#### What is needed
Copy exactly the lines of the data below that run from the line holding "Dihydroneopterin triphosphate pyrophosphatase" through the line holding "6-hydroxymethyl-dihydropterin pyrophosphokinase |", both ends included.

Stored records
Bis-molybdopterin guanine dinucleotide synthase (single GDP) | Bis-molybdenum cofactor + GTP + H+ -> Bis-molybdopterin mono-guanine dinucleotide + Diphosphate | cytosol | - | - | -
Bis-molybdopterin guanine dinucleotide synthase | Bis-molybdopterin mono-guanine dinucleotide + GTP + H+ -> Bis-molybdopterin guanine dinucleotide + Diphosphate | cytosol | - | - | -
Molybdenum cofactor synthase | 2 H+ + Molybdate + Adenylated molybdopterin -> AMP + Cu2+ + H2O + Molybdenum cofactor | cytosol | - | WP_074702707.1 | -
3,4-Dihydroxy-2-butanone-4-phosphate synthase | D-Ribulose 5-phosphate -> 3,4-dihydroxy-2-butanone 4-phosphate + Formate + H+ | cytosol | 4.1.99.12 | WP_074702520.1 or WP_083339869.1 | -
Riboflavin synthase | 4-(1-D-Ribitylamino)-5-aminouracil + 3,4-dihydroxy-2-butanone 4-phosphate -> 6,7-Dimethyl-8-(1-D-ribityl)lumazine + 2 H2O + Phosphate | cytosol | 2.5.1.78 | WP_074702519.1 and WP_074702521.1 | -
Riboflavin synthase | 2 6,7-Dimethyl-8-(1-D-ribityl)lumazine -> 4-(1-D-Ribitylamino)-5-aminouracil + Riboflavin | cytosol | 2.5.1.9 | WP_074702519.1 and WP_074702521.1 | -
Flavin reductase (NAD) | H+ + NADH + Riboflavin -> NAD+ + Reduced riboflavin | cytosol | 1.5.1.41 | WP_074703562.1 | -
Riboflavin kinase | ATP + Riboflavin -> ADP + FMN + H+ | cytosol | 2.7.1.26 | WP_074702380.1 or WP_074702714.1 | -
FMN adenylyltransferase | ATP + FMN + H+ -> FAD + Diphosphate | cytosol | 2.7.7.2 | WP_074702714.1 | -
FMN reductase | FMN + H+ + NADH -> Reduced FMN + NAD+ | cytosol | 1.5.1.42 | WP_074699679.1 or WP_074703418.1 or WP_074703562.1 or WP_083339950.1 | -
FMN reductase | FMN + H+ + NADPH -> Reduced FMN + NADP+ | cytosol | 1.5.1.39 | WP_074699679.1 or WP_074703418.1 or WP_074703562.1 | -
Erythrose 4-phosphate dehydrogenase | D-Erythrose 4-phosphate + H2O + NAD+ <-> 4-Phospho-D-erythronate + 2 H+ + NADH | cytosol | 1.2.1.72 | - | -
Erythronate 4-phosphate (4per) dehydrogenase | 4-Phospho-D-erythronate + NAD+ <-> H+ + NADH + 2-Oxo-3-hydroxy-4-phosphobutanoate | cytosol | 1.1.1.290 | - | -
O-Phospho-4-hydroxy-L-threonine:2-oxoglutarate aminotransferase | L-Glutamate + 2-Oxo-3-hydroxy-4-phosphobutanoate <-> 2-Oxoglutarate + O-Phospho-4-hydroxy-L-threonine | cytosol | 2.6.1.52 | WP_074699736.1 | -
4-Hydroxy-L-threonine synthase | H2O + O-Phospho-4-hydroxy-L-threonine -> 4-Hydroxy-L-threonine + Phosphate | cytosol | 4.2.3.1 | WP_074701671.1 | -
4-Hydroxy-L-threonine kinase | 4-Hydroxy-L-threonine + ATP -> ADP + H+ + O-Phospho-4-hydroxy-L-threonine | cytosol | 2.7.1 | - | -
FAD reductase | FAD + H+ + NADH -> FADH2 + NAD+ | cytosol | 1.5.1.45 | WP_074698973.1 or WP_074703562.1 | -
Fe(III) reduction | FADH2 + 2 Fe3+ -> FAD + 2 Fe2+ + 2 H+ | cytosol | - | WP_074703562.1 | -
Ferrochelatase | Fe2+ + Protoporphyrin -> 2 H+ + Protoheme | cytosol | 4.99.1.1 | WP_083339992.1 | -
Sirohydrochlorin ferrochelatase | Fe2+ + Sirohydrochlorin -> 3 H+ + Siroheme | cytosol | 4.99.1.4 | WP_074698701.1 | -
Glutathione oxidoreductase | Oxidized glutathione + H+ + NADPH <-> 2 Reduced glutathione + NADP+ | cytosol | 1.8.1.7 | WP_074699386.1 or WP_074702624.1 | -
Formaldehyde glutathione ligase (spontaneous) | Formaldehyde + Reduced glutathione <-> Hydroxymethylglutathione | cytosol | 4.4.1.22 | spontaneous | -
Formaldehyde dehydrogenase | Hydroxymethylglutathione + NAD+ <-> S-Formylglutathione + H+ + NADH | cytosol | 1.1.1, 1.1.1.284 | WP_074699983.1 | -
S-Formylglutathione hydralase | S-Formylglutathione + H2O -> Formate + Reduced glutathione + H+ | cytosol | 3.1.2.12 | - | -
GTP cyclohydrolase I | GTP + H2O -> 2-Amino-4-hydroxy-6-(erythro-1,2,3-trihydroxypropyl)dihydropteridine triphosphate + Formate + H+ | cytosol | 3.5.4.16 | WP_074703139.1 | -
Dihydroneopterin triphosphate pyrophosphatase | 2-Amino-4-hydroxy-6-(erythro-1,2,3-trihydroxypropyl)dihydropteridine triphosphate + H2O -> Dihydroneopterin monophosphate + H+ + Diphosphate | cytosol | 3.6.1.67 | WP_074701886.1 or WP_074703293.1 or WP_083339493.1 or WP_083339881.1 | -
Dihydroneopterin monophosphate dephosphorylase | Dihydroneopterin monophosphate + H2O -> Dihydroneopterin + Phosphate | cytosol | 3.6.1.- | WP_074701886.1 or WP_074702646.1 or WP_083339493.1 | -
Dihydroneopterin aldolase reversible | Dihydroneopterin <-> 6-hydroxymethyl dihydropterin + Glycolaldehyde | cytosol | 4.1.2.25 | WP_074703138.1 | -
6-hydroxymethyl-dihydropterin pyrophosphokinase | 6-hydroxymethyl dihydropterin + ATP -> 6-hydroxymethyl-dihydropterin pyrophosphate + AMP + H+ | cytosol | 2.7.6.3 | WP_074700215.1 | -
GTP cyclohydrolase II (25drapp) | GTP + 3 H2O -> 2,5-Diamino-6-(ribosylamino)-4-(3H)-pyrimidinone 5'-phosphate + Formate + 2 H+ + Diphosphate | cytosol | 3.5.4.25 | WP_083339869.1 | -
Diaminohydroxyphosphoribosylaminopryrimidine deaminase (25drapp) | 2,5-Diamino-6-(ribosylamino)-4-(3H)-pyrimidinone 5'-phosphate + H+ + H2O -> 5-Amino-6-(5'-phosphoribosylamino)uracil + Ammonium | cytosol | 3.5.4.26 | WP_074700816.1 or WP_074702522.1 | -
5-amino-6-(5-phosphoribosylamino)uracil reductase | 5-Amino-6-(5'-phosphoribosylamino)uracil + H+ + NADPH -> 5-Amino-6-(5'-phosphoribitylamino)uracil + NADP+ | cytosol | 1.1.1.193 | WP_074700816.1 or WP_074701548.1 | -
Pyrimidine phosphatase | 5-Amino-6-(5'-phosphoribitylamino)uracil + H2O -> 4-(1-D-Ribitylamino)-5-aminouracil + Phosphate | cytosol | 3.1.3.- | - | -
GTP diphosphokinase | ATP + GTP -> AMP + Guanosine 3'-diphosphate 5'-triphosphate + H+ | cytosol | 2.7.6.5 | WP_074703401.1 | -
Guanosine-5'-triphosphate,3'-diphosphate diphosphatase | Guanosine 3'-diphosphate 5'-triphosphate + H2O -> H+ + Phosphate + Guanosine 3',5'-bis(diphosphate) | cytosol | 3.6.1.40 | WP_074699247.1 | -
Guanosine-3',5'-bis(diphosphate) 3'-diphosphatase | H2O + Guanosine 3',5'-bis(diphosphate) -> GDP + Diphosphate | cytosol | 3.1.7.2 | - | -
Hydroxymethylpyrimidine kinase (ATP) | 4-Amino-5-hydroxymethyl-2-methylpyrimidine + ATP -> 4-Amino-2-methyl-5-phosphomethylpyrimidine + ADP + H+ | cytosol | 2.7.1.49 | WP_074699882.1 or WP_074703391.1 | -
Isochorismate synthase | Chorismate <-> Isochorismate | cytosol | 5.4.4.2 | WP_074701166.1 | -
Isochorismatase | H2O + Isochorismate -> 2,3-Dihydro-2,3-dihydroxybenzoate + Pyruvate | cytosol | 3.3.2.1 | WP_074700254.1 | -
2,3-dihydro-2,3-dihydroxybenzoate dehydrogenase | 2,3-Dihydro-2,3-dihydroxybenzoate + NAD+ <-> 2,3-Dihydroxybenzoate + H+ + NADH | cytosol | 1.3.1.28 | WP_074700511.1 | -
2,3-dihydroxybenzoate adenylate synthase | 2,3-Dihydroxybenzoate + ATP + H+ -> (2,3-Dihydroxybenzoyl)adenylate + Diphosphate | cytosol | 2.7.7.58 | - | -
Enterochelin synthase | 3 (2,3-Dihydroxybenzoyl)adenylate + 3 L-seryl-AMP -> 6 AMP + Enterochelin + 9 H+ | cytosol | - | WP_074700292.1 | -
3-methyl-2-oxobutanoate hydroxymethyltransferase | 3-Methyl-2-oxobutanoate + H2O + 5,10-Methylenetetrahydrofolate -> 2-Dehydropantoate + 5,6,7,8-Tetrahydrofolate | cytosol | 2.1.2.11 | WP_074702595.1 | -
2-dehydropantoate 2-reductase | 2-Dehydropantoate + H+ + NADPH -> NADP+ + (R)-Pantoate | cytosol | 1.1.1.169 | WP_074700891.1 or WP_074701972.1 | -
NAD diphosphatase | H2O + NAD+ -> AMP + 2 H+ + NMN | cytosol | 3.6.1.9 | WP_074698626.1 or WP_083339994.1 | -
Nicotinamide-nucleotide adenylyltransferase | ATP + H+ + NMN -> NAD+ + Diphosphate | cytosol | 2.7.7.18 | WP_083339990.1 | -
NAD kinase | ATP + NAD+ -> ADP + H+ + NADP+ | cytosol | 2.7.1.23 | WP_074702650.1 | -
NAD nucleosidase | H2O + NAD+ -> ADPribose + H+ + Nicotinamide | cytosol | 3.5.1.- | - | -
Nicotinamidase | H2O + Nicotinamide -> Nicotinate + Ammonium | cytosol | 3.5.1.19 | WP_074699129.1 or WP_074700254.1 or WP_074700376.1 or WP_074701711.1 | -
NAD synthase (nh3) | ATP + Deamino-NAD+ + Ammonium -> AMP + H+ + NAD+ + Diphosphate | cytosol | 6.3.1.5 | WP_074700144.1 | -
  2,4,6/3,5-Pentahydroxycyclohexanone <=> 3D-3,5/4-Trihydroxycyclohexane-1,2-dione. 2,4,6/3,5-Pentahydroxycyclohexanone <=> 3D-3,5/4-Trihydroxycyclohexane-1,2-dione + H2O (R02782, EC 4.2.1.44). Catalysed by inosose dehydratase: iolE_1 (HUW46_01610).
  1-Phosphatidyl-D-myo-inositol <=> Phosphatidyl-myo-inositol monomannoside. GDP-D-mannose + 1-Phosphatidyl-D-myo-inositol <=> GDP + Phosphatidyl-myo-inositol monomannoside (R12038, EC 2.4.1.345). Catalysed by phosphatidyl-myo-inositol alpha-mannosyltransferase: pimA (HUW46_07646).
  Triacylated phosphatidyl-myo-inositol monomannoside <=> Triacylated phosphatidyl-myo-inositol dimannoside. GDP-D-mannose + Triacylated phosphatidyl-myo-inositol monomannoside <=> GDP + Triacylated phosphatidyl-myo-inositol dimannoside (R12041, EC 2.4.1.346). Catalysed by phosphatidyl-myo-inositol dimannoside synthase: pimB_1 (HUW46_01549).
One subsystem of output_orthofinder_from_IAI1 (PaulineGHG/aucomana), a genome-scale metabolic model of an organism or community that the file does not name: 3 reactions and 8 genes.

reaction | equation | compartment | EC | gene rule | PMID
putative acetyl-CoA acetyltransferase | 2 acetyl-CoA <-> CoA + acetoacetyl-CoA | cytosol | - | (CP000802_1_1479) or (CP000802_1_4068) or (CP000802_1_2482) or (CP000802_1_2986) or (CP000802_1_2986) | -
putative 3-hydroxyacyl-CoA dehydrogenase | (S)-3-hydroxybutanoyl-CoA + NAD+ <-> acetoacetyl-CoA + NADH + H+ | cytosol | - | (CP000802_1_4069) or (CP000802_1_1477) or (CP000802_1_2481) | -
putative 2-hydroxyglutaryl-CoA dehydratase (hgdB-like) | (R)-2-hydroxyglutaryl-CoA -> H2O + (E)-glutaconyl-CoA | cytosol | - | CP000802_1_4562 | -

Genes: CP000802_1_1479, CP000802_1_4068, CP000802_1_2482, CP000802_1_2986, CP000802_1_4562, CP000802_1_4069, CP000802_1_1477, CP000802_1_2481

Subsystem: L-glutamate degradation V (via hydroxyglutarate)
glycolysis V (Pyrococcus) in Clostridium sp.
Subsystem of Generated by homology with MetaCyc database (JunGeng/Microbiota-D3), a genome-scale metabolic model of Clostridium sp.. It holds 6 reactions and 8 genes.

- beta-D-fructose 1,6-bisphosphate <=> glycerone phosphate + D-glyceraldehyde 3-phosphate in the system. fructose-bisphosphate aldolase;fructose-1,6-bisphosphate aldolase;D-fructose-1,6-bisphosphate D-glyceraldehyde-3-phosphate-lyase (glycerone-phosphate-forming);fructose bisphosphate aldolase;D-fructose 1,6-bisphosphate aldolase (EC 4.1.2.13), encoded by WP_021944348.1.
- D-glyceraldehyde 3-phosphate <=> glycerone phosphate in the system. triose phosphate isomerase;D-glyceraldehyde-3-phosphate aldose-ketose-isomerase;triosephosphate isomerase;triose-phosphate isomerase (EC 5.3.1.1), encoded by WP_044945023.1.
- 2-phospho-D-glycerate <=> 3-phospho-D-glycerate in the system. 2,3-bisphosphoglycerate-independent phosphoglycerate mutase;2,3-bisphosphoglycerate-dependent phosphoglycerate mutase;cofactor-independent phosphoglycerate mutase (EC 5.4.2.12), encoded by WP_008400728.1 or WP_008401771.1.
- 2-phospho-D-glycerate <=> phosphoenolpyruvate + H2O in the system. enolase;phosphoglycerate enolase;phosphopyruvate hydratase (EC 4.2.1.11), encoded by WP_044944935.1 or WP_044945806.1.
- ADP + phosphoenolpyruvate + H+ => ATP + pyruvate in the system. pyruvate kinase (EC 2.7.1.40), encoded by WP_008400269.1.
- D-glucose-6-phosphate <=> beta-D-fructofuranose 6-phosphate in the system. phosphohexose isomerase;phosphoglucose isomerase;glucose-6-phosphate isomerase;Glucose-6-phosphate isomerase;glucose 6-phosphate isomerase (EC 5.3.1.9), encoded by WP_008402430.1.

#### Answer section
Dihydroneopterin triphosphate pyrophosphatase | 2-Amino-4-hydroxy-6-(erythro-1,2,3-trihydroxypropyl)dihydropteridine triphosphate + H2O -> Dihydroneopterin monophosphate + H+ + Diphosphate | cytosol | 3.6.1.67 | WP_074701886.1 or WP_074703293.1 or WP_083339493.1 or WP_083339881.1 | -
Dihydroneopterin monophosphate dephosphorylase | Dihydroneopterin monophosphate + H2O -> Dihydroneopterin + Phosphate | cytosol | 3.6.1.- | WP_074701886.1 or WP_074702646.1 or WP_083339493.1 | -
Dihydroneopterin aldolase reversible | Dihydroneopterin <-> 6-hydroxymethyl dihydropterin + Glycolaldehyde | cytosol | 4.1.2.25 | WP_074703138.1 | -
6-hydroxymethyl-dihydropterin pyrophosphokinase | 6-hydroxymethyl dihydropterin + ATP -> 6-hydroxymethyl-dihydropterin pyrophosphate + AMP + H+ | cytosol | 2.7.6.3 | WP_074700215.1 | -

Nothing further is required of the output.